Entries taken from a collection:
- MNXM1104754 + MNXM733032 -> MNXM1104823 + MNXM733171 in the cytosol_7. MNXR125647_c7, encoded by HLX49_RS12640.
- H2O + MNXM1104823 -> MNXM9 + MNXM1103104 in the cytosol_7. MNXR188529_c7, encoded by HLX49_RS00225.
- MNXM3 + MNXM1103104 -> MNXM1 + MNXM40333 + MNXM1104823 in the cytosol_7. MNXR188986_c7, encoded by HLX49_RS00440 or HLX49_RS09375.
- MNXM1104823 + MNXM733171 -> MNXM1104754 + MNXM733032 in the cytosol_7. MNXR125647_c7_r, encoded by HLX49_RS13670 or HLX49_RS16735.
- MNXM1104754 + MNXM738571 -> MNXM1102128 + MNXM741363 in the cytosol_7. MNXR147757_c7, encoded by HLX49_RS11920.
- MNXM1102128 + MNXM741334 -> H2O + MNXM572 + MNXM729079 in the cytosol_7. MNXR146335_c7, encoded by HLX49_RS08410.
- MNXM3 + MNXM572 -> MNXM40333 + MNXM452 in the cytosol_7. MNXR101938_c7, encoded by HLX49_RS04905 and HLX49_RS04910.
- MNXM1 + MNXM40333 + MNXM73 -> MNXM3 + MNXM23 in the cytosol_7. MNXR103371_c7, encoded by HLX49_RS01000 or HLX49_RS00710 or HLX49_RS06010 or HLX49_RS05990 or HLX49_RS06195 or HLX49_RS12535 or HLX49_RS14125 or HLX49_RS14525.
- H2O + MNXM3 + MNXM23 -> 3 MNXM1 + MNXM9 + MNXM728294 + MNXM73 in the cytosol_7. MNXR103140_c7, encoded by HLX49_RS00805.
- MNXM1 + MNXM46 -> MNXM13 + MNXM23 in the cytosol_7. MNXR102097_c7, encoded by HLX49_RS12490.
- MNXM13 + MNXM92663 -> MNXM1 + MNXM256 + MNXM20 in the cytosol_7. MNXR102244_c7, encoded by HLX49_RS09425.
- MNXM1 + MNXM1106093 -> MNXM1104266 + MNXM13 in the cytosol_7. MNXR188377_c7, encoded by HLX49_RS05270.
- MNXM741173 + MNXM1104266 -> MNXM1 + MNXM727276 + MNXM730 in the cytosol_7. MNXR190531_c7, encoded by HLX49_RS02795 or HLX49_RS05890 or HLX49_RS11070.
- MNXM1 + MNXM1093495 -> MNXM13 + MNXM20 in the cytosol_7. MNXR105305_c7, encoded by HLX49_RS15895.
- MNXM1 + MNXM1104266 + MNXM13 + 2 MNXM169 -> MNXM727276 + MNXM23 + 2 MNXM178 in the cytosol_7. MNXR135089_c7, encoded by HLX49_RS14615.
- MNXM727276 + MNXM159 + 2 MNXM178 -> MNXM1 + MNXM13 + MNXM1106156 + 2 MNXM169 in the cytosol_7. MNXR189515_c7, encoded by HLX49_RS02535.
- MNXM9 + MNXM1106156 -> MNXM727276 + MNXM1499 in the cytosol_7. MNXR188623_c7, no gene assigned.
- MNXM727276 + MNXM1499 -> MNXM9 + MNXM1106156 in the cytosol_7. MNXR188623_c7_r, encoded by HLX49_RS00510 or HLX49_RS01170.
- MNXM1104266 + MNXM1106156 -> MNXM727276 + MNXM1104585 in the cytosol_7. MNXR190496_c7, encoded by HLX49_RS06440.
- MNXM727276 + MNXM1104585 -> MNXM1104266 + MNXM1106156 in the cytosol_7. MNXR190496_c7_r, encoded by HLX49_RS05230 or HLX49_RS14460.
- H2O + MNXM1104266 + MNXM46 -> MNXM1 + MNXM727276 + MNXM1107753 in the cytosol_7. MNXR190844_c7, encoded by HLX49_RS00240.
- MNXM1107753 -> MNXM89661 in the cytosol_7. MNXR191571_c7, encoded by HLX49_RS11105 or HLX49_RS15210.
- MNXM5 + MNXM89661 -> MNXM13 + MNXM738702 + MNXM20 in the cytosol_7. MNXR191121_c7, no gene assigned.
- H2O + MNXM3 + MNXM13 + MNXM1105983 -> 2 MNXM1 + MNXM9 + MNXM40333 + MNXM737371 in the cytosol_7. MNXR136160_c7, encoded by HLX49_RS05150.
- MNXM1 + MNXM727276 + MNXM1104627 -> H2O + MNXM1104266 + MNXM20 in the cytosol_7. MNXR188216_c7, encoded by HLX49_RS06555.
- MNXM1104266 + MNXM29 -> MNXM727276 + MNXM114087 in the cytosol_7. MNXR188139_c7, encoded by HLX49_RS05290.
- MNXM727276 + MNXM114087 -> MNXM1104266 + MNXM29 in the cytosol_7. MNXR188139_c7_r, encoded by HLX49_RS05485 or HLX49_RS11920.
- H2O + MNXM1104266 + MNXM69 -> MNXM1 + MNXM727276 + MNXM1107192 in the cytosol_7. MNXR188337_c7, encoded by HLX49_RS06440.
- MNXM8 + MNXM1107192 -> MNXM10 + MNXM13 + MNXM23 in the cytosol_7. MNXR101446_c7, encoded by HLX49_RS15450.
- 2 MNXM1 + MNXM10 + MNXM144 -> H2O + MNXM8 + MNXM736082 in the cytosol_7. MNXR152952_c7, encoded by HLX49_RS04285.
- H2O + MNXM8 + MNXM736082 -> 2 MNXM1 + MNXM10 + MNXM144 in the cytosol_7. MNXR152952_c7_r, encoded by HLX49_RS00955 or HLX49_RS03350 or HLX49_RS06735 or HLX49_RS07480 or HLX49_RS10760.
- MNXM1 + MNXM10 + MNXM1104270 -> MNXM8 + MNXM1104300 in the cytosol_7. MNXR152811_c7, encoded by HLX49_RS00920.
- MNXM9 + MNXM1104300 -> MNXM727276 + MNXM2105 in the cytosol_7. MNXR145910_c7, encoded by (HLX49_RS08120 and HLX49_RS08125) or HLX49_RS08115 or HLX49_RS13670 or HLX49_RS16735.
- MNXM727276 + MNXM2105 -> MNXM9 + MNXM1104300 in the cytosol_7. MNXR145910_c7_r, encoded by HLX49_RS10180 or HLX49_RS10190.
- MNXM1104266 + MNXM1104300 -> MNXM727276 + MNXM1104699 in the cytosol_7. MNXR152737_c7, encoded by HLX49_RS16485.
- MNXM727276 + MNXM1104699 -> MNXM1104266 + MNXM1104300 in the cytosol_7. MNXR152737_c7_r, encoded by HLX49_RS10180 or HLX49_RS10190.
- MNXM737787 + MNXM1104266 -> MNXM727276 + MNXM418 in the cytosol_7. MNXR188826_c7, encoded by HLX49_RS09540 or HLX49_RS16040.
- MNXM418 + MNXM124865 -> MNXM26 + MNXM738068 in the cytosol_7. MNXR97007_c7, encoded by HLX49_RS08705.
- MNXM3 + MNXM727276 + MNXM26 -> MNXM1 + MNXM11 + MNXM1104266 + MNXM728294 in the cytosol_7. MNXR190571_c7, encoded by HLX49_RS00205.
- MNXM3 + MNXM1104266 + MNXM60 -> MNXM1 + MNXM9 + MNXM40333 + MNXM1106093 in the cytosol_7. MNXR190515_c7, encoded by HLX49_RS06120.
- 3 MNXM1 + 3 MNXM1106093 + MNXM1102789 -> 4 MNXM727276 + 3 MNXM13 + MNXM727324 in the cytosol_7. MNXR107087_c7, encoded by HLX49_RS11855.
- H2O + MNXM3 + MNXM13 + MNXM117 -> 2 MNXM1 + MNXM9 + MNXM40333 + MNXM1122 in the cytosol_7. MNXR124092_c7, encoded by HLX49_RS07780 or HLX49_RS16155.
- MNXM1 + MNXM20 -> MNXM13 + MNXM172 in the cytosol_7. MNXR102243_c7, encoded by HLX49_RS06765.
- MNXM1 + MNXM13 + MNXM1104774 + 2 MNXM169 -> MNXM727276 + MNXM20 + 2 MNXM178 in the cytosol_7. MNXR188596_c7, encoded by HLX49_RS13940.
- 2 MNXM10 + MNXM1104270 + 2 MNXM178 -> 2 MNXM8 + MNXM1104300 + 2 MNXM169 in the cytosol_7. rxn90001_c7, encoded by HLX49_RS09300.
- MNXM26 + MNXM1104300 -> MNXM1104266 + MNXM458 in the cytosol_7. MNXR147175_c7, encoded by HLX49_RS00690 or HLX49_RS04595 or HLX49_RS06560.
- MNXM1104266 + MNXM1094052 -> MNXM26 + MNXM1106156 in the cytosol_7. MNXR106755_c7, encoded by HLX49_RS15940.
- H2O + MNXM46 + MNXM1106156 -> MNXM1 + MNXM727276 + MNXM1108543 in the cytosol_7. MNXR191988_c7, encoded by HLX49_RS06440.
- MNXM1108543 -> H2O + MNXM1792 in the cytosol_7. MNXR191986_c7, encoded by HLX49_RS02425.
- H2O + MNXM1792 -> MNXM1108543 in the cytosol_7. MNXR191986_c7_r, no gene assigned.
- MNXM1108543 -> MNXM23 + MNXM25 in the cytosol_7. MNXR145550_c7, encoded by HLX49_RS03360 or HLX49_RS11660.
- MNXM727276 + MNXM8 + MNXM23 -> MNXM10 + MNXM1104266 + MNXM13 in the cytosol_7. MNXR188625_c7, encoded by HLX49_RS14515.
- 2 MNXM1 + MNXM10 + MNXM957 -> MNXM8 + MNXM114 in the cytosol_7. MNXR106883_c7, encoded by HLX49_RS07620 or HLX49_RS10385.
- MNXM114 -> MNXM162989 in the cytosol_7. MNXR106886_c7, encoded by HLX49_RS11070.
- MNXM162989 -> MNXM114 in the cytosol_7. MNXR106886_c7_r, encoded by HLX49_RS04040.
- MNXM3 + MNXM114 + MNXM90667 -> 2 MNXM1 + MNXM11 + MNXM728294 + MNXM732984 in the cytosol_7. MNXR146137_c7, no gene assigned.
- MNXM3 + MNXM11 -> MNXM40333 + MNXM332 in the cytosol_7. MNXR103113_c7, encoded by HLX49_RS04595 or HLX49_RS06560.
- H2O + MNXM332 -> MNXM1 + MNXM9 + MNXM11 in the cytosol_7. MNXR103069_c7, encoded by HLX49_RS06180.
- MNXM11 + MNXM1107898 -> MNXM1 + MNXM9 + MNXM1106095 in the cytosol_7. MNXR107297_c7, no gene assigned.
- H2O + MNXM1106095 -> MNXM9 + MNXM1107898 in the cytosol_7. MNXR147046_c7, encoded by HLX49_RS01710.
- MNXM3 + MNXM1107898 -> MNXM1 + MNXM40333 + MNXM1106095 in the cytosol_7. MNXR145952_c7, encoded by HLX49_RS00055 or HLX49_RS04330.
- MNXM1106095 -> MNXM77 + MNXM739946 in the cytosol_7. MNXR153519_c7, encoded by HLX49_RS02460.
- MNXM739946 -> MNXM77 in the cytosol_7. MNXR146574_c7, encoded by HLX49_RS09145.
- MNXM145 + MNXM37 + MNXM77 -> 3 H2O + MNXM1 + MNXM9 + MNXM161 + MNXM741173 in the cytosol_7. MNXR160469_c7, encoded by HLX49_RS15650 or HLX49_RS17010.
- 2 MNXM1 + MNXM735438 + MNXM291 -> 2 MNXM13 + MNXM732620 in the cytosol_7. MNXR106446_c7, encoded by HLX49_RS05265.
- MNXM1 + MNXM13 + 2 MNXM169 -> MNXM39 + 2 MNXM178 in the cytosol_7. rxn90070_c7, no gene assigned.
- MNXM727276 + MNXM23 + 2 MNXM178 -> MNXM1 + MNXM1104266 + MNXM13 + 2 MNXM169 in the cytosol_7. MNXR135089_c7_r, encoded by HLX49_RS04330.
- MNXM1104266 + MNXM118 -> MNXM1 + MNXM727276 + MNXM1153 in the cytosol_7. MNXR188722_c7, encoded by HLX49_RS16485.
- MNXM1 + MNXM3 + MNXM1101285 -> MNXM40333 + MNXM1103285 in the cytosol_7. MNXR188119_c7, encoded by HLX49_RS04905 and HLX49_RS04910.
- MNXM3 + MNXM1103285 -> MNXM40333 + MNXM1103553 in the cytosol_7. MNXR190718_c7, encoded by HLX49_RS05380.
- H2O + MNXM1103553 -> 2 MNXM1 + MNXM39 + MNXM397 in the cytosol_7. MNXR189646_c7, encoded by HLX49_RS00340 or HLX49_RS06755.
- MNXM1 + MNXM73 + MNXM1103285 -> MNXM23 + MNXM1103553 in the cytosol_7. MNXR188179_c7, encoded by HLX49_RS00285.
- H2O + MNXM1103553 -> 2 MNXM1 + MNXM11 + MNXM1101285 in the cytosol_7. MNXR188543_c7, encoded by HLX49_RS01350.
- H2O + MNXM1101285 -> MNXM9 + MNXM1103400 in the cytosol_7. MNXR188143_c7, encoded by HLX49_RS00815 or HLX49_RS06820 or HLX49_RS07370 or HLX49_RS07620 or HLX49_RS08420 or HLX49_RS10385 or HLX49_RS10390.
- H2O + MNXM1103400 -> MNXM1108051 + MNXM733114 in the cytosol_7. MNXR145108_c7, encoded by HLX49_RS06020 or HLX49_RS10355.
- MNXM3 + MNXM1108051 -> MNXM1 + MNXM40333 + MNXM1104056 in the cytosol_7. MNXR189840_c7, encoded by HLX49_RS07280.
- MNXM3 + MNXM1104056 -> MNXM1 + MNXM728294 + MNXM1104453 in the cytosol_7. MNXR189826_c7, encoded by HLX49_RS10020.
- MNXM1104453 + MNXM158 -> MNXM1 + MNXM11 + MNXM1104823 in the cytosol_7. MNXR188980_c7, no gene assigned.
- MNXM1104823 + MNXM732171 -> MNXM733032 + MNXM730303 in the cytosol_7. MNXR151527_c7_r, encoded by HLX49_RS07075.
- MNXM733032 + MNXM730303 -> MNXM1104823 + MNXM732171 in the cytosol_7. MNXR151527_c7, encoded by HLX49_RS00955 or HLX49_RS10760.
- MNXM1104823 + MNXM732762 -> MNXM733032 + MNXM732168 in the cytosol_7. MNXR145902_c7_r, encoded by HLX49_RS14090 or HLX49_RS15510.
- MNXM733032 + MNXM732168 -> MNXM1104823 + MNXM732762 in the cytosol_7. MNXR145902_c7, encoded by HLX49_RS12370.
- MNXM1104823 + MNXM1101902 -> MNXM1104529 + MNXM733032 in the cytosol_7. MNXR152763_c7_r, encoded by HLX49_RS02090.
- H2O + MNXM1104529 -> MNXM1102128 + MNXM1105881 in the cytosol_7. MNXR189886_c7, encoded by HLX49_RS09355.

__Task item__. Print the records verbatim, stopping after the "- H2O + MNXM1104823" line.

__Task response__.
- MNXM1104754 + MNXM733032 -> MNXM1104823 + MNXM733171 in the cytosol_7. MNXR125647_c7, encoded by HLX49_RS12640.
- H2O + MNXM1104823 -> MNXM9 + MNXM1103104 in the cytosol_7. MNXR188529_c7, encoded by HLX49_RS00225.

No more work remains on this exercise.